William, Lord Hastings, was beheaded on Tower Green in June 1483 without ceremony, without trial, and without enough notice to write a will. He had been Edward IV's closest friend. When Edward died that April, Hastings refused to support Richard, Duke of Gloucester, in his manoeuvre to displace the rightful boy-king Edward V. Within weeks, Richard accused him of treason during a council meeting at the Tower and had him executed the same day. The castle Hastings had been building at Ashby, with its great Hastings Tower designed to rival the royal fortresses at Tutbury and Nottingham, was barely half-finished. Tower-construction stopped. The widow Katherine got the property back. The Hastings family would hold it for nearly two centuries more, but the original ambition, the four-towered castle Hastings had imagined, would never be realised.
Long before Hastings, a more modest house had stood at Ashby. The Domesday Book records a manor here in 1086, and through the 12th and 13th centuries the La Zouche family held it under the Earls of Leicester, giving the village the second half of its peculiar name. By the mid-1300s the building included a hall, a chamber, service wings, a dovecote, an orchard, a rabbit warren, and a 60-acre deer park. The historian Norman Pounds described it as a "rather modest manor house," comfortable but unimportant. The Le Zouche line died out in 1399, and the manor's inheritance drifted through decades of Wars of the Roses confusion before the Yorkist William Hastings acquired it. In 1474 Edward IV granted him licence to crenellate four of his manors and build a 3,000-acre deer park around them. Ashby was the project Hastings poured himself into.
The castle eventually passed to George Hastings, made Earl of Huntingdon by Henry VIII in 1529. George rebuilt parts in brick and redesigned the gardens. His grandson Henry inherited in 1560 and maintained a household of 77 servants, on the scale of a small county aristocracy. In 1569 Henry Hastings took on a heavier responsibility: he was made one of the keepers of Mary Queen of Scots, who had been accused of plotting against her cousin Elizabeth I. Mary spent time at Ashby that year, a prisoner of state in a castle that doubled as a country residence. Henry himself spent most of his time at York, presiding over the Council of the North. The castle's rooms held a queen whose claim to the English throne was used by every Catholic conspirator of the era and whose execution at Fotheringhay in 1587 ended Elizabeth's long reluctance to kill another monarch. Visitors to Ashby walked through chambers where she had been watched, fed, and waited.

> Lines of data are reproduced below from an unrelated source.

One subsystem of AGORA2 Brachyspira aalborgi PC2777IV, a genome-scale metabolic model of Brachyspira aalborgi PC2777IV, version 2.01: 13 reactions and 19 genes.

reaction | equation | compartment | EC | gene rule | PMID
acetaldehyde dehydrogenase (acetylating) | Acetaldehyde + CoA + NAD+ <=> Acetyl-CoA + H+ + NADH | cytosol | 1.2.1.10 | Brachyspira_aalborgi_PC2777IV__.RAST.CDS.1435 | -
Acetyl-CoA:carbon-dioxide ligase (ADP-forming) | Acetyl-CoA + Carboxybiotin-carboxyl-carrier protein => Holocarboxylase (biotin covalent bound to Lys residue of apoC) + Malonyl-CoA | cytosol | 6.4.1.2 | Brachyspira_aalborgi_PC2777IV__.RAST.CDS.771 and Brachyspira_aalborgi_PC2777IV__.RAST.CDS.771 | -
Pyruvate-flavodoxin oxidoreductase (EC 1.2.7.-) | Acetyl-CoA + CO2 + Reduced ferredoxin <=> CoA + Oxidized ferredoxin + H+ + Pyruvate | cytosol | 1.2.7.1 | Brachyspira_aalborgi_PC2777IV__.RAST.CDS.512 or Brachyspira_aalborgi_PC2777IV__.RAST.CDS.513 or Brachyspira_aalborgi_PC2777IV__.RAST.CDS.513 or Brachyspira_aalborgi_PC2777IV__.RAST.CDS.512 | -
phosphotransacetylase | Acetyl-CoA + phosphate <=> Acetyl phosphate + CoA | cytosol | 2.3.1.8 | Brachyspira_aalborgi_PC2777IV__.RAST.CDS.593 | -
acetate kinase | Acetate + ATP <=> Acetyl phosphate + ADP | cytosol | 2.7.2.1 | Brachyspira_aalborgi_PC2777IV__.RAST.CDS.1412 | -
alcohol dehydrogenase (glycerol) | D-Glyceraldehyde + H+ + NADH <=> Glycerol + NAD+ | cytosol | 1.1.1.1 | Brachyspira_aalborgi_PC2777IV__.RAST.CDS.1422 or Brachyspira_aalborgi_PC2777IV__.RAST.CDS.1686 or Brachyspira_aalborgi_PC2777IV__.RAST.CDS.697 or Brachyspira_aalborgi_PC2777IV__.RAST.CDS.1435 | -
alcohol dehydrogenase (butanol) | butanol + NAD+ <=> Butanal + H+ + NADH | cytosol | 1.1.1.- | Brachyspira_aalborgi_PC2777IV__.RAST.CDS.617 and unknown gene | -
Dihydroxyacetone phosphotransferase | glycerone + Phosphoenolpyruvate => Dihydroxyacetone phosphate + Pyruvate | cytosol | 2.7.1.121 | Brachyspira_aalborgi_PC2777IV__.RAST.CDS.1109 or Brachyspira_aalborgi_PC2777IV__.RAST.CDS.1109 or Brachyspira_aalborgi_PC2777IV__.RAST.CDS.1109 or Brachyspira_aalborgi_PC2777IV__.RAST.CDS.1110 or Brachyspira_aalborgi_PC2777IV__.RAST.CDS.1109 or Brachyspira_aalborgi_PC2777IV__.RAST.CDS.1111 | -
L-Lactate dehydrogenase, irreversible | 2 Ferricytochrome c + L-lactate => 2 Ferrocytochrome C + 2 H+ + Pyruvate | cytosol | - | Brachyspira_aalborgi_PC2777IV__.RAST.CDS.2030 or Brachyspira_aalborgi_PC2777IV__.RAST.CDS.1175 or Brachyspira_aalborgi_PC2777IV__.RAST.CDS.567 or Brachyspira_aalborgi_PC2777IV__.RAST.CDS.729 | -
L-Lactate dehydrogenase (ubiquinone) | L-lactate + Ubiquinone-8 => Pyruvate + Ubiquinol-8 | cytosol | 1.1.2.3 | Brachyspira_aalborgi_PC2777IV__.RAST.CDS.2030 or Brachyspira_aalborgi_PC2777IV__.RAST.CDS.567 or Brachyspira_aalborgi_PC2777IV__.RAST.CDS.729 or Brachyspira_aalborgi_PC2777IV__.RAST.CDS.1175 | -
L-Lactate dehydrogenase (menaquinone) | L-lactate + Menaquinone 8 => Menaquinol 8 + Pyruvate | cytosol | 1.1.2.3 | Brachyspira_aalborgi_PC2777IV__.RAST.CDS.2030 or Brachyspira_aalborgi_PC2777IV__.RAST.CDS.729 or Brachyspira_aalborgi_PC2777IV__.RAST.CDS.567 or Brachyspira_aalborgi_PC2777IV__.RAST.CDS.1175 | -
Hydroxyacylglutathione Hydrolase | H2O + (R)-S-lactoylglutathionate(1-) => Reduced glutathione + H+ + D-lactate | cytosol | 3.1.2.6 | Brachyspira_aalborgi_PC2777IV__.RAST.CDS.1963 | -
Lactoylglutathione Lyase | Reduced glutathione + methylglyoxal => (R)-S-lactoylglutathionate(1-) | cytosol | 4.4.1.5 | Brachyspira_aalborgi_PC2777IV__.RAST.CDS.492 | -

Genes: Brachyspira_aalborgi_PC2777IV__.RAST.CDS.1435, Brachyspira_aalborgi_PC2777IV__.RAST.CDS.771, Brachyspira_aalborgi_PC2777IV__.RAST.CDS.1412, Brachyspira_aalborgi_PC2777IV__.RAST.CDS.1422, Brachyspira_aalborgi_PC2777IV__.RAST.CDS.1686, Brachyspira_aalborgi_PC2777IV__.RAST.CDS.697, Brachyspira_aalborgi_PC2777IV__.RAST.CDS.617, Brachyspira_aalborgi_PC2777IV__.RAST.CDS.1109, Brachyspira_aalborgi_PC2777IV__.RAST.CDS.1110, Brachyspira_aalborgi_PC2777IV__.RAST.CDS.1111, Brachyspira_aalborgi_PC2777IV__.RAST.CDS.1963, Brachyspira_aalborgi_PC2777IV__.RAST.CDS.492, Brachyspira_aalborgi_PC2777IV__.RAST.CDS.2030, Brachyspira_aalborgi_PC2777IV__.RAST.CDS.1175, Brachyspira_aalborgi_PC2777IV__.RAST.CDS.567, Brachyspira_aalborgi_PC2777IV__.RAST.CDS.729, Brachyspira_aalborgi_PC2777IV__.RAST.CDS.512, Brachyspira_aalborgi_PC2777IV__.RAST.CDS.513, Brachyspira_aalborgi_PC2777IV__.RAST.CDS.593

Subsystem: Pyruvate metabolism
Phenylalanine, tyrosine and tryptophan biosynthesis - Acidithiobacillus ferrooxidans ATCC 53993
KEGG pathway afe00400
Organism: Acidithiobacillus ferrooxidans ATCC 53993 (Prokaryotes > Bacteria > other Pseudomonadota > Acidithiobacillus)
Class: Metabolism > Amino acid metabolism

Shikimate pathway, phosphoenolpyruvate + erythrose-4P => chorismate (module M00022, complete in this genome)
Step 1: Phosphoenolpyruvate + D-Erythrose 4-phosphate => 2-Dehydro-3-deoxy-D-arabino-heptonate 7-phosphate. Phosphoenolpyruvate + D-Erythrose 4-phosphate + H2O <=> 2-Dehydro-3-deoxy-D-arabino-heptonate 7-phosphate + Orthophosphate (R01826, EC 2.5.1.54). Catalysed by 3-deoxy-7-phosphoheptulonate synthase: Lferr_1021, Lferr_2297.
Step 2: 2-Dehydro-3-deoxy-D-arabino-heptonate 7-phosphate => 3-Dehydroquinate. 2-Dehydro-3-deoxy-D-arabino-heptonate 7-phosphate <=> 3-Dehydroquinate + Orthophosphate (R03083, EC 4.2.3.4). Catalysed by 3-dehydroquinate synthase: Lferr_0881.
Step 3: 3-Dehydroquinate <=> 3-Dehydroshikimate. 3-Dehydroquinate <=> 3-Dehydroshikimate + H2O (R03084, EC 4.2.1.10). Catalysed by 3-dehydroquinate dehydratase II: Lferr_0376.
Step 4: 3-Dehydroshikimate <=> Shikimate. Shikimate + NADP+ <=> 3-Dehydroshikimate + NADPH + H+ (R02413, EC 1.1.1.25). Catalysed by shikimate dehydrogenase: Lferr_0361.
Step 5: Shikimate => Shikimate 3-phosphate. ATP + Shikimate <=> ADP + Shikimate 3-phosphate (R02412, EC 2.7.1.71). Catalysed by shikimate kinase: Lferr_0882.
Step 6: Shikimate 3-phosphate <=> 5-O-(1-Carboxyvinyl)-3-phosphoshikimate. Phosphoenolpyruvate + Shikimate 3-phosphate <=> Orthophosphate + 5-O-(1-Carboxyvinyl)-3-phosphoshikimate (R03460, EC 2.5.1.19). Catalysed by 3-phosphoshikimate 1-carboxyvinyltransferase: Lferr_1023.
Step 7: 5-O-(1-Carboxyvinyl)-3-phosphoshikimate => Chorismate. 5-O-(1-Carboxyvinyl)-3-phosphoshikimate <=> Chorismate + Orthophosphate (R01714, EC 4.2.3.5). Catalysed by chorismate synthase: Lferr_1640.

Tryptophan biosynthesis, chorismate => tryptophan (module M00023, complete in this genome)
Step 1: Chorismate => Anthranilate. Chorismate + Ammonia <=> Anthranilate + Pyruvate + H2O (R00985, EC 4.1.3.27). Catalysed by anthranilate synthase component I: Lferr_2846; anthranilate synthase component II: Lferr_2845. Alternatively: Chorismate + L-Glutamine <=> Anthranilate + Pyruvate + L-Glutamate (R00986, EC 4.1.3.27). Catalysed by anthranilate synthase component I: Lferr_2846; anthranilate synthase component II: Lferr_2845.
Step 2: Anthranilate <=> N-(5-Phospho-D-ribosyl)anthranilate. N-(5-Phospho-D-ribosyl)anthranilate + Diphosphate <=> Anthranilate + 5-Phospho-alpha-D-ribose 1-diphosphate (R01073, EC 2.4.2.18). Catalysed by anthranilate phosphoribosyltransferase: Lferr_2844.
Step 3: N-(5-Phospho-D-ribosyl)anthranilate <=> 1-(2-Carboxyphenylamino)-1-deoxy-D-ribulose 5-phosphate (R03509, EC 5.3.1.24). Catalysed by phosphoribosylanthranilate isomerase: Lferr_1728.
Step 4: 1-(2-Carboxyphenylamino)-1-deoxy-D-ribulose 5-phosphate <=> Indoleglycerol phosphate. 1-(2-Carboxyphenylamino)-1-deoxy-D-ribulose 5-phosphate <=> Indoleglycerol phosphate + CO2 + H2O (R03508, EC 4.1.1.48). Catalysed by indole-3-glycerol phosphate synthase: Lferr_2843.
Step 5: Indoleglycerol phosphate <=> L-Tryptophan. L-Serine + Indoleglycerol phosphate <=> L-Tryptophan + D-Glyceraldehyde 3-phosphate + H2O (R02722, EC 4.2.1.20). Catalysed by tryptophan synthase alpha chain: Lferr_1726; tryptophan synthase beta chain: Lferr_1727.

Tyrosine biosynthesis, chorismate => HPP => tyrosine (module M00025, partly present)
Step 1: Chorismate <=> Prephenate (R01715, EC 5.4.99.5). Catalysed by chorismate mutase / prephenate dehydratase: Lferr_1019.
Step 2: Prephenate <=> 3-(4-Hydroxyphenyl)pyruvate. Prephenate + NAD+ <=> 3-(4-Hydroxyphenyl)pyruvate + CO2 + NADH + H+ (R01728, EC 1.3.1.12). Catalysed by prephenate dehydrogenase: Lferr_1022.
Step 3: 3-(4-Hydroxyphenyl)pyruvate <=> L-Tyrosine. L-Tyrosine + 2-Oxoglutarate <=> 3-(4-Hydroxyphenyl)pyruvate + L-Glutamate (R00734, EC 2.6.1.1, 2.6.1.9). Catalysed by aspartate aminotransferase: Lferr_1687; histidinol-phosphate aminotransferase: Lferr_1020, Lferr_2651.

Further reactions
* Prephenate => Phenylpyruvate. Prephenate <=> Phenylpyruvate + H2O + CO2 (R01373, EC 4.2.1.51). Catalysed by chorismate mutase / prephenate dehydratase: Lferr_1019.
* Phenylpyruvate <=> L-Phenylalanine. L-Phenylalanine + 2-Oxoglutarate <=> Phenylpyruvate + L-Glutamate (R00694, EC 2.6.1.1, 2.6.1.9). Catalysed by aspartate aminotransferase: Lferr_1687; histidinol-phosphate aminotransferase: Lferr_1020, Lferr_2651.
* L-Arogenate => L-Phenylalanine. L-Arogenate <=> L-Phenylalanine + H2O + CO2 (R00691, EC 4.2.1.51). Catalysed by chorismate mutase / prephenate dehydratase: Lferr_1019.
* Chorismate => 3-Hydroxybenzoate. Chorismate <=> 3-Hydroxybenzoate + Pyruvate (R10597, EC 4.1.3.45). Catalysed by chorismate lyase / 3-hydroxybenzoate synthase: Lferr_0932.
* Indoleglycerol phosphate <=> Indole. Indoleglycerol phosphate <=> Indole + D-Glyceraldehyde 3-phosphate (R02340, EC 4.2.1.20). Catalysed by tryptophan synthase alpha chain: Lferr_1726; tryptophan synthase beta chain: Lferr_1727.
* Indole => L-Tryptophan. L-Serine + Indole <=> L-Tryptophan + H2O (R00674, EC 4.2.1.20). Catalysed by tryptophan synthase alpha chain: Lferr_1726; tryptophan synthase beta chain: Lferr_1727.
* D-Fructose 1,6-bisphosphate => 6-Deoxy-5-ketofructose 1-phosphate. Methylglyoxal + D-Fructose 1,6-bisphosphate <=> D-Glyceraldehyde 3-phosphate + 6-Deoxy-5-ketofructose 1-phosphate (R10049, EC 2.2.1.11). Catalysed by fructose-bisphosphate aldolase / 6-deoxy-5-ketofructose 1-phosphate synthase: Lferr_1479.
* D-Fructose 1-phosphate => 6-Deoxy-5-ketofructose 1-phosphate. Methylglyoxal + D-Fructose 1-phosphate <=> D-Glyceraldehyde + 6-Deoxy-5-ketofructose 1-phosphate (R10050, EC 2.2.1.11). Catalysed by fructose-bisphosphate aldolase / 6-deoxy-5-ketofructose 1-phosphate synthase: Lferr_1479.

Modules complete in this genome
* Shikimate pathway, phosphoenolpyruvate + erythrose-4P => chorismate (M00022)
* Tryptophan biosynthesis, chorismate => tryptophan (M00023)
Organism: Solanum lycopersicum
Source: MapMan bin assignment (PLAZA 5.0)

Genes assigned to this bin (1):
- LOC101254396 (N-terminal acetyltransferase B complex catalytic subunit NAA20)

MapMan bin: Protein modification > acetylation > NatB N-terminal acetylase complex > catalytic component NAA20
Identifier: 18.2.2.1
Parent terms: is a Protein modification > acetylation > NatB N-terminal acetylase complex
# Secondary metabolism

Organism: Cardamine hirsuta
Source: MapMan bin assignment (PLAZA 5.0)

Secondary metabolism > terpenoids (110):
CARHR006510, CARHR008450, CARHR011050, CARHR017070, CARHR025330, CARHR027570, CARHR031100, CARHR031250, CARHR033140, CARHR033150, CARHR038780, CARHR038790, CARHR047010, CARHR051570, CARHR051600, CARHR057360, CARHR059530, CARHR060070, CARHR070040, CARHR071980, CARHR072560, CARHR072570, CARHR072600, CARHR072630, CARHR076790,
CARHR079140, CARHR084720, CARHR089240, CARHR089250, CARHR089260, CARHR089270, CARHR089280, CARHR095720, CARHR095730, CARHR095740, CARHR096840, CARHR096850, CARHR103980, CARHR107530, CARHR109210, CARHR109230, CARHR114130, CARHR117940, CARHR119100, CARHR131650, CARHR131900, CARHR133390, CARHR145060, CARHR146750, CARHR146780,
CARHR150830, CARHR152190, CARHR152220, CARHR162980, CARHR164170, CARHR173550, CARHR173600, CARHR178270, CARHR178290, CARHR184060, CARHR184830, CARHR186060, CARHR189360, CARHR189370, CARHR189380, CARHR189390, CARHR189410, CARHR189430, CARHR189440, CARHR189590, CARHR195550, CARHR195980, CARHR196820, CARHR201880, CARHR203560,
CARHR214990, CARHR218840, CARHR220290, CARHR220900, CARHR220910, CARHR220940, CARHR221850, CARHR223260, CARHR223280, CARHR223300, CARHR223760, CARHR226040, CARHR227020, CARHR227030, CARHR227040, CARHR227060, CARHR229540, CARHR233160, CARHR242430, CARHR242950, CARHR245170, CARHR246150, CARHR254460, CARHR265570, CARHR270780,
CARHR274260, CARHR275230, CARHR276570, CARHR280630, CARHR283960, CARHR284770, CARHR289970, CARHR291450, CARHR293240, CARHR294180

Secondary metabolism > phenolics (50):
- CARHR003280
- CARHR004100
- CARHR006160
- CARHR016170
- CARHR023830
- CARHR028130
- CARHR034860
- CARHR034880
- CARHR041270
- CARHR041840
- CARHR044930
- CARHR050620
- CARHR056540
- CARHR057260
- CARHR066990
- CARHR074810
- CARHR084820
- CARHR097130
- CARHR097140
- CARHR102940
- CARHR109350
- CARHR121600
- CARHR123940
- CARHR127130
- CARHR131540
- CARHR139310
- CARHR156230
- CARHR160820
- CARHR165140
- CARHR165150
- CARHR170270
- CARHR181470
- CARHR182840
- CARHR188900
- CARHR196130
- CARHR196140
- CARHR196160
- CARHR199500
- CARHR204340
- CARHR205200
- CARHR206260
- CARHR207960
- CARHR209850
- CARHR242720
- CARHR277450
- CARHR277460
- CARHR277470
- CARHR277480
- CARHR281510
- CARHR289320

Secondary metabolism > betaines (3):
- CARHR068240
- CARHR156890
- CARHR237790

Identifier: 9
Child terms with annotated genes: Secondary metabolism > terpenoids (110); Secondary metabolism > phenolics (50); Secondary metabolism > betaines (3)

The Hastings family had a talent for hosting kings. James I came three times between 1612 and 1617. Charles I visited in 1634. The Countess of Derby was welcomed in August 1607 with a specially-commissioned Masque at Ashby Castle, the kind of expensive entertainment that involved music, costumes, and elaborate scenery. The gardens were redeveloped repeatedly for these visits, becoming what the historian John Goodall has called "one of the best-preserved and most important" examples of early Tudor garden design. The cost ruined the family's finances. By the start of the Civil War in 1642 the estate had been diminished by generations of expenditure, and the family struggled to maintain its former regional prominence. The eldest son Ferdinando inherited the earldom and stayed neutral. His younger brother Henry chose the king.
Henry Hastings, later Lord Loughborough, made Ashby Castle his base of operations for Royalist forces across the Midlands. Buildings in the town were pulled down for materiel, tunnels were dug, an "Irish fort" was built. The siege came eventually, the castle surrendered after long resistance, and a fresh rebellion in 1648 convinced Parliament to slight the fortifications permanently. The two great towers were destroyed with gunpowder and undermining, leaving the dramatic split that still defines the ruin today, with one half of the Hastings Tower standing and the other half collapsed. Parts of the remaining buildings were turned into a new house, and the Hastings family moved their main residence to Donington Hall. In 1819 Sir Walter Scott's novel Ivanhoe made the castle suddenly famous; its owner Francis Rawdon opened the ruins to visitors. The Rawdon family maintained them until 1932, when they could no longer afford to, and the castle passed to the Ministry of Works. Today English Heritage runs it; 15,164 people visited in 2015.
Located at 52.75N, 1.47W, on the southwest edge of the town of Ashby-de-la-Zouch. From the air the castle ruins are the most prominent feature in the town centre, with the dramatically halved Hastings Tower visible from miles around in clear weather. The 3,000-acre park is long gone, but the surrounding parkland still shows traces of the medieval design. East Midlands Airport (EGNX) lies just 8 nm east-northeast, Birmingham (EGBB) 18 nm south-west, and the small grass airfield at Tatenhill (EGBM) is 6 nm west. Best viewed at 1,500 feet on a clear day with low sun raking across the broken towers.